Stored items:
↓

Glucocorticoids Significantly Influence the Transcriptome of Bone Microvascular Endothelial Cells of Human Femoral Head.
Glucocorticoids Significantly Influence the Transcriptome of Bone Microvascular Endothelial Cells of Human Femoral Head. Qing-Sheng Yu, et al. Chin Med J (Engl). 2015 Jul 20;128(14):1956-1963. PMC4717923, F4

Co-expression network composed with differentially expressed transcriptomes. (a) Co-expression network composed with differentially expressed microRNAs and their correlated genes (Pearson's correlation coefficient minimum of 0.99). (b) Co-expression network composed with differentially expressed lncRNAs and their correlated genes (Pearson's correlation coefficient minimum of 0.99). (c) KEGG pathway analysis is a functional analysis that maps genes to pathways. The “Foxo Signaling Pathway” shows modulation in apoptotic signatures and may associate with onset of avascular osteonecrosis.

Automatic matches of the figure's words to Mus musculus gene names (unchecked): Nlk, Por, Ng
- Acinetobacter baylyi (strain ATCC 33305 / BD413 / ADP1): folD1 (Q6F9E6), folD2 (Q6F8N7)
- Actinobacillus pleuropneumoniae serotype 3 (strain JL03): folD (B0BPI2)
- Actinobacillus pleuropneumoniae serotype 5b (strain L20): folD (A3N0Q7)
- Actinobacillus pleuropneumoniae serotype 7 (strain AP76): folD (B3GXP3)
- Actinobacillus succinogenes (strain ATCC 55618 / DSM 22257 / CCUG 43843 / 130Z): folD (A6VMD8)
- Aeromonas hydrophila subsp. hydrophila (strain ATCC 7966 / DSM 30187 / BCRC 13018 / CCUG 14551 / JCM 1027 / KCTC 2358 / NCIMB 9240 / NCTC 8049): folD (A0KJD4)
- Aeromonas salmonicida (strain A449): folD (A4SNM0)
- Afipia carboxidovorans (strain ATCC 49405 / DSM 1227 / KCTC 32145 / OM5) (Oligotropha carboxidovorans): folD (B6JAU5)
- Agathobacter rectalis (strain ATCC 33656 / DSM 3377 / JCM 17463 / KCTC 5835 / VPI 0990) (Eubacterium rectale): folD (C4ZBG7)
- Agrobacterium fabrum (strain C58 / ATCC 33970) (Agrobacterium tumefaciens (strain C58)): folD (Q8UHU0)
- Akkermansia muciniphila (strain ATCC BAA-835 / DSM 22959 / JCM 33894 / BCRC 81048 / CCUG 64013 / CIP 107961 / Muc): folD (B2UM17)
- Albidiferax ferrireducens (strain ATCC BAA-621 / DSM 15236 / T118) (Rhodoferax ferrireducens): folD (Q21WC0)
- Alcanivorax borkumensis (strain ATCC 700651 / DSM 11573 / NCIMB 13689 / SK2): folD (Q0VQ92)
- Aliarcobacter butzleri (strain RM4018) (Arcobacter butzleri): folD (A8ESH8)
- Aliivibrio fischeri (strain ATCC 700601 / ES114) (Vibrio fischeri): folD (Q5E3Y1)
- Aliivibrio fischeri (strain MJ11) (Vibrio fischeri): folD (B5FG69)
- Aliivibrio salmonicida (strain LFI1238) (Vibrio salmonicida (strain LFI1238)): folD (B6EIM4)
- Alkalilimnicola ehrlichii (strain ATCC BAA-1101 / DSM 17681 / MLHE-1): folD (Q0AB42)
- Alkaliphilus metalliredigens (strain QYMF): folD (A6TPR4)
- Alkaliphilus oremlandii (strain OhILAs) (Clostridium oremlandii (strain OhILAs)): folD (A8MKZ5)
- Alteromonas mediterranea (strain DSM 17117 / CIP 110805 / LMG 28347 / Deep ecotype): folD (B4RV70)
- Amoebophilus asiaticus (strain 5a2): folD (B3ESU1)
- Anaeromyxobacter dehalogenans (strain 2CP-C): folD (Q2IQE1)
- Anaeromyxobacter sp. (strain Fw109-5): folD (A7HDC5)
- Anaplasma marginale (strain St. Maries): folD (Q5PBL6)
- Anaplasma phagocytophilum (strain HZ): folD (Q2GLF2)
- Anoxybacillus flavithermus (strain DSM 21510 / WK1): folD (B7GHF9)
- Aquifex aeolicus (strain VF5): folD (O67736)
- Arabidopsis thaliana (Mouse-ear cress): FOLD1 (A2RVV7), FOLD2 (Q9LHH7), FOLD3 (O65269), FOLD4 (O65271)
- Aromatoleum aromaticum (strain DSM 19018 / LMG 30748 / EbN1) (Azoarcus sp. (strain EbN1)): folD (Q5P922)
- Arthrobacter globiformis: folD (Q9AGP6)
- Arthrobacter sp. (strain FB24): folD (A0JTZ0)
- Azoarcus olearius: folD (A1K589)
- Azobacteroides pseudotrichonymphae genomovar. CFP2: folD (B6YRQ9)
- Azorhizobium caulinodans (strain ATCC 43989 / DSM 5975 / JCM 20966 / LMG 6465 / NBRC 14845 / NCIMB 13405 / ORS 571): folD (A8I5P5)
- Azotobacter vinelandii (strain DJ / ATCC BAA-1303): folD (C1DHE7)
- Bacillus anthracis: folD (Q81M50)
- Bacillus anthracis (strain A0248): folD (C3P7W0)
- Bacillus anthracis (strain CDC 684 / NRRL 3495): folD (C3LJV5)
- Bacillus cereus (strain 03BB102): folD (C1ERQ4)
- Bacillus cereus (strain AH187): folD (B7HNU4)
- Bacillus cereus (strain AH820): folD (B7JM32)
- Bacillus cereus (strain ATCC 10987 / NRS 248): folD (Q731B2)
- Bacillus cereus (strain ATCC 14579 / DSM 31 / CCUG 7414 / JCM 2152 / NBRC 15305 / NCIMB 9373 / NCTC 2599 / NRRL B-3711): folD (Q818R5)
- Bacillus cereus (strain B4264): folD (B7HB52)
- Bacillus cereus (strain G9842): folD (B7IXH2)
- Bacillus cereus (strain Q1): folD (B9IXH4)
- Bacillus cereus (strain ZK / E33L): folD (Q635A3)
- Bacillus cytotoxicus (strain DSM 22905 / CIP 110041 / 391-98 / NVH 391-98): folD (A7GSJ9)
- Bacillus licheniformis (strain ATCC 14580 / DSM 13 / JCM 2505 / CCUG 7422 / NBRC 12200 / NCIMB 9375 / NCTC 10341 / NRRL NRS-1264 / Gibson 46): folD (Q65HI8)
- Bacillus mycoides (strain KBAB4) (Bacillus weihenstephanensis): folD (A9VGW3)
- Bacillus pumilus (strain SAFR-032): folD (A8FF15)
- Bacillus subtilis (strain 168): folD (P54382)
- Bacillus thuringiensis (strain Al Hakam): folD (A0RIH3)
- Bacillus thuringiensis subsp. konkukian (strain 97-27): folD (Q6HDY4)
- Bacillus velezensis (strain DSM 23117 / BGSC 10A6 / LMG 26770 / FZB42) (Bacillus amyloliquefaciens subsp. plantarum): folD (A7Z6J9)
- Bacteroides fragilis (strain ATCC 25285 / DSM 2151 / CCUG 4856 / JCM 11019 / LMG 10263 / NCTC 9343 / Onslow / VPI 2553 / EN-2): folD (Q5LAX0)
- Bacteroides fragilis (strain YCH46): folD (Q64RB7)
- Bacteroides thetaiotaomicron (strain ATCC 29148 / DSM 2079 / JCM 5827 / CCUG 10774 / NCTC 10582 / VPI-5482 / E50): folD (Q8A7B8)
- Bartonella bacilliformis (strain ATCC 35685 / KC583 / Herrer 020/F12,63): folD (A1URL6)
- Bartonella henselae (strain ATCC 49882 / DSM 28221 / CCUG 30454 / Houston 1) (Rochalimaea henselae): folD (Q6G4F1)
- Bartonella quintana (strain Toulouse) (Rochalimaea quintana): folD (Q6G0I9)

↑

▸ **Exercise details**:
Write out every line of the data that holds the word "Femoral".

▸ **Output**:
Glucocorticoids Significantly Influence the Transcriptome of Bone Microvascular Endothelial Cells of Human Femoral Head.
Glucocorticoids Significantly Influence the Transcriptome of Bone Microvascular Endothelial Cells of Human Femoral Head. Qing-Sheng Yu, et al. Chin Med J (Engl). 2015 Jul 20;128(14):1956-1963. PMC4717923, F4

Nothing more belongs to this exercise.